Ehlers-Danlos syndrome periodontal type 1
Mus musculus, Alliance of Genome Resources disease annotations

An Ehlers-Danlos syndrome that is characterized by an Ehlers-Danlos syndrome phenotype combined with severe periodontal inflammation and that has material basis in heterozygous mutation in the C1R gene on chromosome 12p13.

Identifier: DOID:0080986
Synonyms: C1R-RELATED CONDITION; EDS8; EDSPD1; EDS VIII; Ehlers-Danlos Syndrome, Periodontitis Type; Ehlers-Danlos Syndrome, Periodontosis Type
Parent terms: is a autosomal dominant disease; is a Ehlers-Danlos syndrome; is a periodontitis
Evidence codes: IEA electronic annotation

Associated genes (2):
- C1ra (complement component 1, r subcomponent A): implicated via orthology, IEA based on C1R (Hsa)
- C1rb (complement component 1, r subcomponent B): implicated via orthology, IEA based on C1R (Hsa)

■ ■ ■ ■ ■ ■ ■

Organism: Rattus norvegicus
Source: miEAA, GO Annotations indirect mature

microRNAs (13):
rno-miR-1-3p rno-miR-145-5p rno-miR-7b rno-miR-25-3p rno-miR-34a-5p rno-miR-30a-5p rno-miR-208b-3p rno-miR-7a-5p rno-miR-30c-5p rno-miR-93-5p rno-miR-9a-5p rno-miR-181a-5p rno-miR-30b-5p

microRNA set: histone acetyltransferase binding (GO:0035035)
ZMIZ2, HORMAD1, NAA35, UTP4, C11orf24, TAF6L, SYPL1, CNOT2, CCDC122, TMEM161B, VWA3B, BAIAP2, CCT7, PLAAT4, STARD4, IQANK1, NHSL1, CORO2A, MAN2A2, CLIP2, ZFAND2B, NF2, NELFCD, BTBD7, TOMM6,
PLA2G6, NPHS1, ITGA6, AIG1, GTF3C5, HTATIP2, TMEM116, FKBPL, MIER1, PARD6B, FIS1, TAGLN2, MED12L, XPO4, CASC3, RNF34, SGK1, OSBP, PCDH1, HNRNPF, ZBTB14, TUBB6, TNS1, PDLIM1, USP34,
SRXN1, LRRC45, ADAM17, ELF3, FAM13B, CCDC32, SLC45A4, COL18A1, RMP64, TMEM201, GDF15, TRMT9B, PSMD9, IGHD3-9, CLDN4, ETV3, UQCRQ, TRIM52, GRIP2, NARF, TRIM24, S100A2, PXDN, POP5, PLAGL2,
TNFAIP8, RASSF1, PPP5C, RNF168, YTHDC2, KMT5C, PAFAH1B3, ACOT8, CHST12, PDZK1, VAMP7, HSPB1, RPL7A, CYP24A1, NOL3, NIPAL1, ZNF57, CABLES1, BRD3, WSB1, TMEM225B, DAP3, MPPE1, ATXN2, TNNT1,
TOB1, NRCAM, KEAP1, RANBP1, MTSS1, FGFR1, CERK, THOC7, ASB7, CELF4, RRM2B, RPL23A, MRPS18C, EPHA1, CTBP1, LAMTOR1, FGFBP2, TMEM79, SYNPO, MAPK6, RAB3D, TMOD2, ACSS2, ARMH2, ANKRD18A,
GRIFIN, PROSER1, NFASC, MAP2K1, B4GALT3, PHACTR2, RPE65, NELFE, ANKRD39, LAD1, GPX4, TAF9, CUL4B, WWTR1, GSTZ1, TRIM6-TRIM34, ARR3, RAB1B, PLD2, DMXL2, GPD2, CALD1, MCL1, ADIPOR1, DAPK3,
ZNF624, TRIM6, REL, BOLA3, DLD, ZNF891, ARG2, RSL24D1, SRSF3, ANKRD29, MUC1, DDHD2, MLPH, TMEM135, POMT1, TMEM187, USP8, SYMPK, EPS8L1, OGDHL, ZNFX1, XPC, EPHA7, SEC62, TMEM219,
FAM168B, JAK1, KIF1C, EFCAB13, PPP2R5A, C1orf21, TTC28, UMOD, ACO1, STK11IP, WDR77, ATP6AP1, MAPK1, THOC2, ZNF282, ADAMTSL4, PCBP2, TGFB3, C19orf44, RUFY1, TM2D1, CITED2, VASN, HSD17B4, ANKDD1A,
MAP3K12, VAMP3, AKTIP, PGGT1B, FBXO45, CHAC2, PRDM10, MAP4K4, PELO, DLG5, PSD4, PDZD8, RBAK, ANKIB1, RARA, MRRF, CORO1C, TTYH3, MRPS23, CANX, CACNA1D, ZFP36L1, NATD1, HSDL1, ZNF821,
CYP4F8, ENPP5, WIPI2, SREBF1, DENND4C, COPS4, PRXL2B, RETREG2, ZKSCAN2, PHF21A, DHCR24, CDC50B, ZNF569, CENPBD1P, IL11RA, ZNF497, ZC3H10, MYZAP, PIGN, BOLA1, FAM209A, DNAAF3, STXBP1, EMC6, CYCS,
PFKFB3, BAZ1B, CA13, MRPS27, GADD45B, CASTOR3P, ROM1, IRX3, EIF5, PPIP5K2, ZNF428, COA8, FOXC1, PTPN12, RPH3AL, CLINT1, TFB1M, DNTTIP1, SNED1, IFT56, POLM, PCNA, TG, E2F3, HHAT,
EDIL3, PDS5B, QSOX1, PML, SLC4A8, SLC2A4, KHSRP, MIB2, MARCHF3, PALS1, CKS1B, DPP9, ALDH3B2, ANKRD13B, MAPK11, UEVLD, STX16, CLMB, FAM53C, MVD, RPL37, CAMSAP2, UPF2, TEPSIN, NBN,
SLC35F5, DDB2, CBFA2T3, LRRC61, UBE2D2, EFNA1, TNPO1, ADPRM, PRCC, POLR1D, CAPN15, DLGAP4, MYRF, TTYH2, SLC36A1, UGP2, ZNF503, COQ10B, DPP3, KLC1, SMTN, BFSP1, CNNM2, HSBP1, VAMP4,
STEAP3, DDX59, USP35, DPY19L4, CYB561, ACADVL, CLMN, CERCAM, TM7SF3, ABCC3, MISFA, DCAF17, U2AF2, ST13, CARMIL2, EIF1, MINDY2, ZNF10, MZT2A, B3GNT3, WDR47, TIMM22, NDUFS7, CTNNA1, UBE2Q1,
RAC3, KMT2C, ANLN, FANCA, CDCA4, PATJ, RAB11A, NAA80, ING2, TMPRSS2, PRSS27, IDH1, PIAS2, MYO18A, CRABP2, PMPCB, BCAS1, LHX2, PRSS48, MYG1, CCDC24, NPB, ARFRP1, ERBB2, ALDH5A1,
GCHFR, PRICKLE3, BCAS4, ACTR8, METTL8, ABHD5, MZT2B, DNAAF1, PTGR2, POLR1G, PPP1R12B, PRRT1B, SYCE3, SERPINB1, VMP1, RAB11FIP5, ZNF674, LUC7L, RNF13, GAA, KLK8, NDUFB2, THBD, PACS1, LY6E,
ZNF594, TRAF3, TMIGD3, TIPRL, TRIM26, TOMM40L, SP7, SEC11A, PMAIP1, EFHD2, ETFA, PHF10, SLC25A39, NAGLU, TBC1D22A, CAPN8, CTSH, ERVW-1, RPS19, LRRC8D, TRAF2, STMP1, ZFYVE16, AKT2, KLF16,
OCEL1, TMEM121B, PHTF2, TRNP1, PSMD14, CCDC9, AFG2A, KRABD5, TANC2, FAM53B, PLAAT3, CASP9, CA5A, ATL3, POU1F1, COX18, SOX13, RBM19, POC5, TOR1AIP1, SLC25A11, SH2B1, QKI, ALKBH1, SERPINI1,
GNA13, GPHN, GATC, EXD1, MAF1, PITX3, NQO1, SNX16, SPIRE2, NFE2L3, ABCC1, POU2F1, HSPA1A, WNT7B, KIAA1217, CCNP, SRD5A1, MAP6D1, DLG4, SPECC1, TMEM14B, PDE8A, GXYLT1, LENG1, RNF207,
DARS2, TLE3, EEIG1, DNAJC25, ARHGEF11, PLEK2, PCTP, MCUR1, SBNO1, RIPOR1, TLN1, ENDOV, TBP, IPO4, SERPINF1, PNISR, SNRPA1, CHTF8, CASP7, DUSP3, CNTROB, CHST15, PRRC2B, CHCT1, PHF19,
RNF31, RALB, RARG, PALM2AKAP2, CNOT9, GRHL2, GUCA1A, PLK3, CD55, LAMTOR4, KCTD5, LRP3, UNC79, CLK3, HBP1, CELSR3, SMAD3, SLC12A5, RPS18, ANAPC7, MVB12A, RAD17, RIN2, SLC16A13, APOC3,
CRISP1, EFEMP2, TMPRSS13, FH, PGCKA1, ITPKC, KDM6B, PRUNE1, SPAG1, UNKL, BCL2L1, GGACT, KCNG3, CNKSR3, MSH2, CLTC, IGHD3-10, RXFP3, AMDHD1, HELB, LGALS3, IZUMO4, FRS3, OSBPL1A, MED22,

■ ■ ■ ■ ■ ■ ■

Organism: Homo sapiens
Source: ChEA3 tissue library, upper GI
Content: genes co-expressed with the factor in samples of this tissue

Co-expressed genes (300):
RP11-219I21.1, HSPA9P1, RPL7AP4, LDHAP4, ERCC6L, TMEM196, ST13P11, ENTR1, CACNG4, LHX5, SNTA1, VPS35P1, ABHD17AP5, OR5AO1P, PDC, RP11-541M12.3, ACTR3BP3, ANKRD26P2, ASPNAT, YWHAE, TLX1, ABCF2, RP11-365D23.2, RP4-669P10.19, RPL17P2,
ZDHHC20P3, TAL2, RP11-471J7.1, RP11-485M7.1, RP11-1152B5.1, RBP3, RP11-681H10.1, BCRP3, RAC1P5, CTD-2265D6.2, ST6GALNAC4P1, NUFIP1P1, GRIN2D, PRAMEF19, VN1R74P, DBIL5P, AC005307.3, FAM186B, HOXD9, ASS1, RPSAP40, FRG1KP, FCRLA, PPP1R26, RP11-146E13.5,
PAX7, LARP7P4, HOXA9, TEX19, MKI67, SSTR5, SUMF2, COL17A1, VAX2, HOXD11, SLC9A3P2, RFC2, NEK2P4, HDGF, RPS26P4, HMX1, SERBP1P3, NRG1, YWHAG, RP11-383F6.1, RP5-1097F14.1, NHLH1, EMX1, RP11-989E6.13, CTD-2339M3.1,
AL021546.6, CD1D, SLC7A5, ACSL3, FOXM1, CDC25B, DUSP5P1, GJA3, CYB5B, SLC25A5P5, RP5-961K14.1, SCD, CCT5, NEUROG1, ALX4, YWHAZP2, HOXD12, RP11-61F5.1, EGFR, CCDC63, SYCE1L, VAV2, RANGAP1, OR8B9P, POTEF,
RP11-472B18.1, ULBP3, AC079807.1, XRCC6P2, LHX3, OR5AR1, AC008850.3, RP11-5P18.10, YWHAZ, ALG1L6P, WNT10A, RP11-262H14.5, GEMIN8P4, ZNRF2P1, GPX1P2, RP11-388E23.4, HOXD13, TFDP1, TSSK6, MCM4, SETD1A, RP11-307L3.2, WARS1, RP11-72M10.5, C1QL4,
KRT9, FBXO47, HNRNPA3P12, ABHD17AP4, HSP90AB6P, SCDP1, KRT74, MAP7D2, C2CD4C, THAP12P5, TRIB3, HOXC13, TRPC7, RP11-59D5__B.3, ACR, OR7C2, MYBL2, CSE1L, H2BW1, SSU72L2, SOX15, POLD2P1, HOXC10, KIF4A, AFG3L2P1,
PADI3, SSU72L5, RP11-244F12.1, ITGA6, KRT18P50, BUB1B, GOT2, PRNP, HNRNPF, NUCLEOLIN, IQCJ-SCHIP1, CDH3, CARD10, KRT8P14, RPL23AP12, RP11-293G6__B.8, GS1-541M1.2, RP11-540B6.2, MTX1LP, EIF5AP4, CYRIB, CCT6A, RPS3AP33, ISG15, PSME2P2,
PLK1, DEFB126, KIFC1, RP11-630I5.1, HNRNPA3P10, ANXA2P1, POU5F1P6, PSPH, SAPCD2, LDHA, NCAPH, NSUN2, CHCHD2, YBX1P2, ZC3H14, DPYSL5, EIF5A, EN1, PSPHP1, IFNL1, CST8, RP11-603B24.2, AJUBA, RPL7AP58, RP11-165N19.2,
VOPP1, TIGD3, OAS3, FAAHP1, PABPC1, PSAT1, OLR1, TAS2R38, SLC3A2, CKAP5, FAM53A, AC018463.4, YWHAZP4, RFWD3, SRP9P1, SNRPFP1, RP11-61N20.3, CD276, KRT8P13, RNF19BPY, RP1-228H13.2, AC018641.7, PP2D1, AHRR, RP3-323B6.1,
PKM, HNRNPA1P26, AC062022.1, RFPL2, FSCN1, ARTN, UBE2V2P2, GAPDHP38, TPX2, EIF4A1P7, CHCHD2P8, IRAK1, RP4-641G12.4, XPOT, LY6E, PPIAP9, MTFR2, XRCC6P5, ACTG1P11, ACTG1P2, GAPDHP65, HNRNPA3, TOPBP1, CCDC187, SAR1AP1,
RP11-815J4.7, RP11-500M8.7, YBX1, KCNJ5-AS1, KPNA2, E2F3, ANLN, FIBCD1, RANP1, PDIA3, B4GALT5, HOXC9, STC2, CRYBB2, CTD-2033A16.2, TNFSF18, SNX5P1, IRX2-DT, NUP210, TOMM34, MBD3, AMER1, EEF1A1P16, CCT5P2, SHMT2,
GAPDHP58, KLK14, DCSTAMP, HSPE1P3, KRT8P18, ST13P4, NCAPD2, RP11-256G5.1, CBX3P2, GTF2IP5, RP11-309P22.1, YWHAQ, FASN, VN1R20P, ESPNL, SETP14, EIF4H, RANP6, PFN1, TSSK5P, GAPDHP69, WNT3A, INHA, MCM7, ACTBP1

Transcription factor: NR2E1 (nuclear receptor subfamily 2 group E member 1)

■ ■ ■ ■ ■ ■ ■

TASK REQUIREMENTS.
Provide the number of lines in the preceding entries that include the string "Organism", with no other words.

WRITTEN ANSWER.
2